En manos de mi madre

las agujas trazaban arabescos,

motivos más veloces

que el pulso de su respiración.

Sentada junto a ella, perseguía

mi vista el veloz laberinto 

de sus dedos. Difícil alcanzar

tan fugaz meteoro.

 

Punto derecho, ochos y calados.

Repite vueltas pares y trabaja

los puntos del revés según convenga.

 

Las agujas marcaban cierta música,

acorde amortiguado por la lana.

Me quedó su enseñanza: corre, vuela.

Esta niña pregunta cosas tontas.

¿No estás viendo?

El encaje se teje en el derecho

y el revés se trabaja como viene.

 

Hoy suplo mi ignorancia con YouTube,         

con vídeos lentos donde la vislumbro.

Acudo a sus lecciones,

persigo sus secretos.
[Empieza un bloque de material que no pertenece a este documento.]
Xenobiotic tolerance in an organism or community that the file does not name
Subsystem of SRR9275443.asm1 (Gibbons-Lab/2021_microbiome_course_data), a genome-scale metabolic model of an organism or community that the file does not name. It holds 10 reactions and 1 gene.
The model file names no subsystems; reactions are grouped by the subsystem or pathway that their identifiers have in BiGG, VMH, KEGG or MetaCyc.

reaction | equation | compartment | EC | gene rule | PMID
TNT nitroreductase 4 Hydroxylamino 2 6 dinitrotoluene | H+ + 2 NADPH + 2 4 6 Trinitrotoluene → 4 Hydroxylamino 2 6 dinitrotoluene + H2O + 2 NADP+ | cytosol | - | k141_42_10 | -
2 4 6 dinitrotoluene meisenheimer dihydrideTNT derived hydroxylamines condensation | 4 Hydroxylamino 2 6 dinitrotoluene + 2 4 6 trinitrotoluene Meisenheimer dihydride complex → N N bis 3 5 dinitrotolyl amine + H2O + Nitrite | cytosol | - | spontaneous | -
N N bis 3 5 dinitrotolyl  amine extrusion pump | N N bis 3 5 dinitrotolyl amine [cytosol] + H+ [periplasm] → N N bis 3 5 dinitrotolyl amine [extracellular space] + H+ [cytosol] | several | - | - | -
TNT nitroreductase 4 Hydroxylamino 2 6 dinitrotoluene | H+ + 2 NADH + 2 4 6 Trinitrotoluene → 4 Hydroxylamino 2 6 dinitrotoluene + H2O + 2 NAD+ | cytosol | - | k141_42_10 | -
TNT nitroreductase 2 Hydroxylamino 4 6 dinitrotoluene | H+ + 2 NADPH + 2 4 6 Trinitrotoluene → 2 Hydroxylamino 4 6 dinitrotoluene + H2O + 2 NADP+ | cytosol | - | k141_42_10 | -
2 4 6 dinitrotoluene meisenheimer dihydrideTNT derived hydroxylamines condensation | 2 Hydroxylamino 4 6 dinitrotoluene + 2 4 6 trinitrotoluene Meisenheimer dihydride complex → N 2 methyl 3 5 dinitrophenyl 4 methyl 3 5 dinitroaniline + H2O + Nitrite | cytosol | - | spontaneous | -
N  2 methyl 3 5 dinitrophenyl  4 methyl 3 5 dinitroaniline extrusion pump | N 2 methyl 3 5 dinitrophenyl 4 methyl 3 5 dinitroaniline [cytosol] + H+ [periplasm] → N 2 methyl 3 5 dinitrophenyl 4 methyl 3 5 dinitroaniline [extracellular space] + H+ [cytosol] | several | - | - | -
TNT nitroreductase 2 Hydroxylamino 4 6 dinitrotoluene | H+ + 2 NADH + 2 4 6 Trinitrotoluene → 2 Hydroxylamino 4 6 dinitrotoluene + H2O + 2 NAD+ | cytosol | - | k141_42_10 | -
TNT nitroreductase Meisenheimer monohydride complex forming | H+ + NADPH + 2 2 4 6 Trinitrotoluene → NADP+ + 2 2 4 6 Trinitrotoluene Meisenheimer monohydride complex | cytosol | - | - | -
TNT nitroreductase Meisenheimer dihydride complex forming | H+ + NADPH + 2 2 4 6 Trinitrotoluene Meisenheimer monohydride complex → NADP+ + 2 2 4 6 trinitrotoluene Meisenheimer dihydride complex | cytosol | - | - | -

Y el revés…

                  lo trabajo como puedo.

 

 

 

EL INTRUSO    

 

Nadie pensó. Llegó tan silencioso.

que nadie imaginó su fortaleza,

sus astillas de hiel enmascaradas.

Estábamos absortos.

        Nuestras vidas

rodaban como siempre, sin cautela.

El trabajo, los niños. Descuidamos

asuntos importantes,

al abrigo fugaz de la rutina.

 

                                        Y llegó.
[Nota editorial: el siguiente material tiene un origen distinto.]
Organism: Drosophila melanogaster
Category: Metabolic

Summary
A triglyceride (TG, triacylglycerol, TAG, or triacylglyceride) is an ester derived from glycerol and three fatty acids. Triglycerides are the main constituents of body fat in humans and other animals, as well as vegetable fat (Wikipedia). De novo biosynthesis of triglycerides is also known as the phosphatidic acid pathway. All membrane-localized enzymes are coloured dark green in the image. First, dihydroxyacetone phosphate (or glycerone phosphate) from glycolysis is used by the cytoplasmic enzyme glycerol-3-phosphate dehydrogenase [NAD(+)] to synthesize sn-glycerol 3-phosphate. Second, the mitochondrial outer membrane enzyme glycerol-3-phosphate acyltransferase esterifies an acyl-group to the sn-1 position of sn-glycerol 3-phosphate to form 1-acyl-sn-glycerol 3-phosphate (lysophosphatidic acid or LPA). The next three steps are localized to the endoplasmic reticulum membrane. The enzyme 1-acyl-sn-glycerol-3-phosphate acyltransferase converts LPA into phosphatidic acid (1,2-diacyl-sn-glycerol 3-phosphate) by esterifying an acyl-group to the sn-2 position of the glycerol backbone. Next, phosphatidate phosphatase catalyzes the conversion of phosphatidic acid into diacylglycerol. Last, the enzyme diacylglycerol O-acyltransferase synthesizes triacylglycerol from diacylglycerol and a fatty acyl-CoA.

Proteins
Putative phosphatidate phosphatase (wun, Q9V576); BcDNA.GH07066 (mino, Q9Y137); O-acyltransferase (CG8112, Q8MYW9); 1-acyl-sn-glycerol-3-phosphate acyltransferase (Agpat1, Q9VYJ4); Glycerol-3-phosphate dehydrogenase [NAD(+)], cytoplasmic (Gpdh, Q9VML0)

Metabolites
Coenzyme A; DG(14:1(9Z)/18:0/0:0); Dihydroxyacetone phosphate; Glycerol 3-phosphate; Hydrogen Ion; LPA(14:1(9Z)/0:0); Myristoleoyl-CoA; NAD; NADH; PA(14:1(9Z)/18:0); Phosphate; Stearoyl-CoA; TG(14:1(9Z)/18:0/18:0); Water

Reactions
1. NADH + Dihydroxyacetone phosphate + Hydrogen Ion => NAD + Glycerol 3-phosphate; catalysed by Glycerol-3-phosphate dehydrogenase [NAD(+)], cytoplasmic (Gpdh)
2. Myristoleoyl-CoA + Glycerol 3-phosphate => Coenzyme A + LPA(14:1(9Z)/0:0); catalysed by BcDNA.GH07066 (mino)
3. Transport: LPA(14:1(9Z)/0:0) [Mitochondrial Outer Membrane] => LPA(14:1(9Z)/0:0) [Endoplasmic Reticulum Membrane]
4. Stearoyl-CoA + LPA(14:1(9Z)/0:0) => Coenzyme A + PA(14:1(9Z)/18:0); catalysed by 1-acyl-sn-glycerol-3-phosphate acyltransferase (Agpat1)
5. Water + PA(14:1(9Z)/18:0) => DG(14:1(9Z)/18:0/0:0) + Phosphate; catalysed by Phosphatidate phosphatase (wun)
6. Stearoyl-CoA + DG(14:1(9Z)/18:0/0:0) => Coenzyme A + TG(14:1(9Z)/18:0/18:0); catalysed by O-acyltransferase (CG8112)

Linked pathways
Glycolysis via Dihydroxyacetone phosphate

References
PMID 8944226, PMID 21676256

Pathway: De Novo Triacylglycerol Biosynthesis TG(14:1(9Z)/18:0/18:0) (SMP0095840, PW096863)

No creímos las primeras noticias.

Ignoramos las voces, los avisos,

tan lejanos los muertos, tan ajenos.

     Y llegó.

Se instaló entre nosotros,

asignó a nuestros cuerpos su latido,

equipaje macabro entre la sombra.

Una herida invisible, un abismo

de cloro levantó una muralla

de infinitas esquirlas.

                                   Inundamos

las calles con extrañas mareas.

Se nublaron los ojos por el miedo.

Se taparon las bocas por asepsia.

 

                                   Se prohibieron los besos por decreto.